In Brooklyn, New York, Tom CJ Brown, 35 and also originally from England, had dreamed of playing “Clair de Lune” on the harp but didn’t own the string instrument, which was popularized in its modern form by a Chicago shop in 1889 but not exactly easy to acquire on Craigslist.

Brown, an animator and filmmaker, hasn’t worked since mid-March.
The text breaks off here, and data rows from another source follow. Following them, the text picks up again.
Fructose and mannose metabolism in Carnobacterium maltaromaticum
Subsystem of Carnobacterium_maltaromaticum_A40_bc84_testmultiplegenomes (TheMEMOLab/SalmonMicrobialGenomeAtlas_SMGA), a genome-scale metabolic model of Carnobacterium maltaromaticum. It holds 5 reactions and 9 genes.

1. D-Fructose 1-Phosphate D-Glyceraldehyde-3-Phosphate-Lyase, EC 4.1.2.13
   D-Fructose 1-phosphate <=> Dihydroxyacetone phosphate + D-Glyceraldehyde  (cytosol)
   Genes: Carnobacterium_maltaromaticum_A40_bc84__testmultiplegenomes.RAST.CDS.212

2. Hexokinase (D-Fructose:ATP), EC 2.7.1.1, 2.7.1.4
   ATP + D-Fructose => ADP + D-Fructose 6-phosphate + proton  (cytosol)
   Genes: Carnobacterium_maltaromaticum_A40_bc84__testmultiplegenomes.RAST.CDS.4114 or Carnobacterium_maltaromaticum_A40_bc84__testmultiplegenomes.RAST.CDS.1202 or Carnobacterium_maltaromaticum_A40_bc84__testmultiplegenomes.RAST.CDS.4115

3. mannitol-1-phosphate 5-dehydrogenase, EC 1.1.1.17
   D-Mannitol 1-phosphate + Nicotinamide adenine dinucleotide <=> D-Fructose 6-phosphate + proton + Nicotinamide adenine dinucleotide - reduced  (cytosol)
   Genes: Carnobacterium_maltaromaticum_A40_bc84__testmultiplegenomes.RAST.CDS.2070

4. Mannose-6-Phosphate Isomerase, EC 5.3.1.8
   D-Mannose 6-phosphate <=> D-Fructose 6-phosphate  (cytosol)
   Genes: Carnobacterium_maltaromaticum_A40_bc84__testmultiplegenomes.RAST.CDS.925

5. Phosphomannomutase, EC 5.4.2.8
   D-Mannose 1-phosphate <=> D-Mannose 6-phosphate  (cytosol)
   Genes: Carnobacterium_maltaromaticum_A40_bc84__testmultiplegenomes.RAST.CDS.3005 or Carnobacterium_maltaromaticum_A40_bc84__testmultiplegenomes.RAST.CDS.3004 or Carnobacterium_maltaromaticum_A40_bc84__testmultiplegenomes.RAST.CDS.1278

Despite seeing an initial bump in demand for animated advertisements after Hollywood shut down live-action productions, he said that jobs have dried up in recent weeks, and he’s had to find novel ways to fill his idle time indoors.

“I definitely knew that I wanted something that I could do that didn’t feel a lot like work,” Brown said. “I was just like, ‘I think I need something that will take a lot of time,’ and I wanted something that was completely nondigital.”
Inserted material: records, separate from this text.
Pathway: Butanoate metabolism - Listeria monocytogenes SLCC7179 (serotype 3a)
KEGG pathway lmos00650
Organism: Listeria monocytogenes SLCC7179 (serotype 3a) (Prokaryotes > Bacteria > Bacilli > Listeria)
Class: Metabolism > Carbohydrate metabolism

## GABA (gamma-Aminobutyrate) shunt (module M00027, partly present)
1. L-Glutamate => 4-Aminobutanoate. L-Glutamate <=> 4-Aminobutanoate + CO2 (R00261, EC 4.1.1.15). Catalysed by glutamate decarboxylase: gadG (LMOSLCC7179_2278), gadB (LMOSLCC7179_2345).
2. 4-Aminobutanoate <=> Succinate semialdehyde. Reaction R01648 or R10178. No gene of this genome is placed on this step.
3. Succinate semialdehyde => Succinate. Succinate semialdehyde + NAD+ + H2O <=> Succinate + NADH + H+ (R00713, EC 1.2.1.16). Catalysed by succinate-semialdehyde dehydrogenase / glutarate-semialdehyde dehydrogenase: gabD (LMOSLCC7179_0893). Alternatively: Succinate semialdehyde + NADP+ + H2O <=> Succinate + NADPH + H+ (R00714, EC 1.2.1.16, 1.2.1.79). Catalysed by succinate-semialdehyde dehydrogenase / glutarate-semialdehyde dehydrogenase: gabD.

## Further reactions
  Acetyl-CoA <=> Acetoacetyl-CoA. 2 Acetyl-CoA <=> CoA + Acetoacetyl-CoA (R00238, EC 2.3.1.9). Catalysed by acetyl-CoA C-acetyltransferase: LMOSLCC7179_1386.
  Acetoacetyl-CoA + Acetyl-CoA => (S)-3-Hydroxy-3-methylglutaryl-CoA. (S)-3-Hydroxy-3-methylglutaryl-CoA + CoA <=> Acetyl-CoA + H2O + Acetoacetyl-CoA (R01978, EC 2.3.3.10). Catalysed by hydroxymethylglutaryl-CoA synthase: mvaS (LMOSLCC7179_1387).
  Pyruvate => Acetyl-CoA. Acetyl-CoA + Formate <=> CoA + Pyruvate (R00212, EC 2.3.1.54). Catalysed by formate C-acetyltransferase: pflB (LMOSLCC7179_1378), LMOSLCC7179_1889.
  Pyruvate => (S)-2-Acetolactate. (S)-2-Acetolactate + CO2 <=> 2 Pyruvate (R00226, EC 2.2.1.6). Catalysed by acetolactate synthase I/II/III large subunit: ilvB (LMOSLCC7179_1956), alsS (LMOSLCC7179_1978); acetolactate synthase I/III small subunit: ilvN (LMOSLCC7179_1957).
  (S)-2-Acetolactate => (R)-Acetoin. (S)-2-Acetolactate <=> (R)-Acetoin + CO2 (R02948, EC 4.1.1.5). Catalysed by acetolactate decarboxylase: LMOSLCC7179_1964.
  Pyruvate => Acetyl-CoA. 2 Reduced ferredoxin + Acetyl-CoA + CO2 + 2 H+ <=> 2 Oxidized ferredoxin + Pyruvate + CoA (R01196, EC 1.2.7.1). Catalysed by pyruvate-ferredoxin/flavodoxin oxidoreductase: LMOSLCC7179_0805.
  Butanal => Butanoyl-CoA. Butanal + CoA + NAD+ <=> Butanoyl-CoA + NADH + H+ (R01172, EC 1.2.1.10). Catalysed by acetaldehyde dehydrogenase (acetylating): eutE (LMOSLCC7179_1147); acetaldehyde dehydrogenase / alcohol dehydrogenase: adhE (LMOSLCC7179_1608).
  Butanoyl-CoA <=> Butanoylphosphate. Butanoyl-CoA + Orthophosphate <=> CoA + Butanoylphosphate (R01174, EC 2.3.1.19). Catalysed by phosphate butyryltransferase: LMOSLCC7179_1339.
  Butanoic acid <=> Butanoylphosphate. ATP + Butanoic acid <=> ADP + Butanoylphosphate (R01688, EC 2.7.2.7). Catalysed by butyrate kinase: buk (LMOSLCC7179_1340).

YouTube tutorials on harp-playing abound, and a local woman in his neighborhood was even offering classes on Zoom. But first he’d need the instrument. Daunted by even secondhand prices, Brown decided he would build the harp himself. On Etsy, he found the $159 Fireside Folk Harp kit, a 22-string instrument with a cardboard soundbox and many slow steps toward assembly.

“It just felt like an opportunity to see incremental progress,” said Brown, who documented the project on Instagram. “Putting layers of paint on a piece of wood. Literally watching paint dry: This is the perfect thing.”

Brown placed the order for his Fireside Folk Harp, which was shipped from Hamden, Connecticut, on March 23. It arrived a week later, and he completed the project April 16.

“It looks like I built it in 12 days. It’s not 12 hours, but I’m not Windmaster5000,” he said, referring to a faster harp-builder on YouTube.

While he’s not yet mastered “Clair de Lune,” Brown has already learned to play “Mary Had a Little Lamb,” to the delight of his 2-year-old nephew.

“Now the harp is finished, I’ve taken to staring at the Chrysler Building hoping to see the lights turn on,” he said. “It’s fun, but it’s not the same.”

Erika Urso-Deutsch, 34, is a Catholic school art teacher and private chef in Easton, Pennsylvania. While she has adapted to distance learning, teaching her kindergarten through eighth-grade students online via Zoom, Urso-Deutsch has found time to pursue a project she had put off until the pandemic forced schools to close: natural dyeing.

She was making herself a cup of “golden milk” — a beverage combining milk (or nondairy milk) with turmeric, cinnamon and other spices — when she got the idea.

“My hands were stained so yellow when I was done, so then I was like, ‘Wait a minute, if this is staining my hands, this is what I’m going to use to dye eggs,’ ” said Urso-Deutsch, who began with a batch of hard-boiled eggs for Easter.

From there, she decided to expand the project, creating batches of natural dyes with the turmeric powder, which creates a bright golden dye; paprika powder, for red dye; and dried hibiscus flowers, for magenta dye.

“It is something I’ve wanted to try for probably 10 years, and I never had the time,” Urso-Deutsch said. “Most of our dyes used to be botanically based — made from fruits, flowers, roots and such. So it’s really a return to a lost art.”

Urso-Deutsch’s Easter eggs were a success, and so she was inspired to advance to a more ambitious project of dyeing old textiles, including a set of stained linen napkins passed down through her family. The napkins were given a new life after soaking in batches of boiled purple cabbage water, creating a violet-blue color, as well as the turmeric and a batch of rust-colored dye made from red onion skins.

From there, she dyed lace curtains and doilies, a knitted dress, a crocheted vest, an old apron and yarn for knitting, all in a rainbow of pinks and purples and goldenrod.

“I know that when this ends, I’m going to feel good about the way I’ve used my time,” she said. “We can only control what we can control, and right now that’s our own selves.”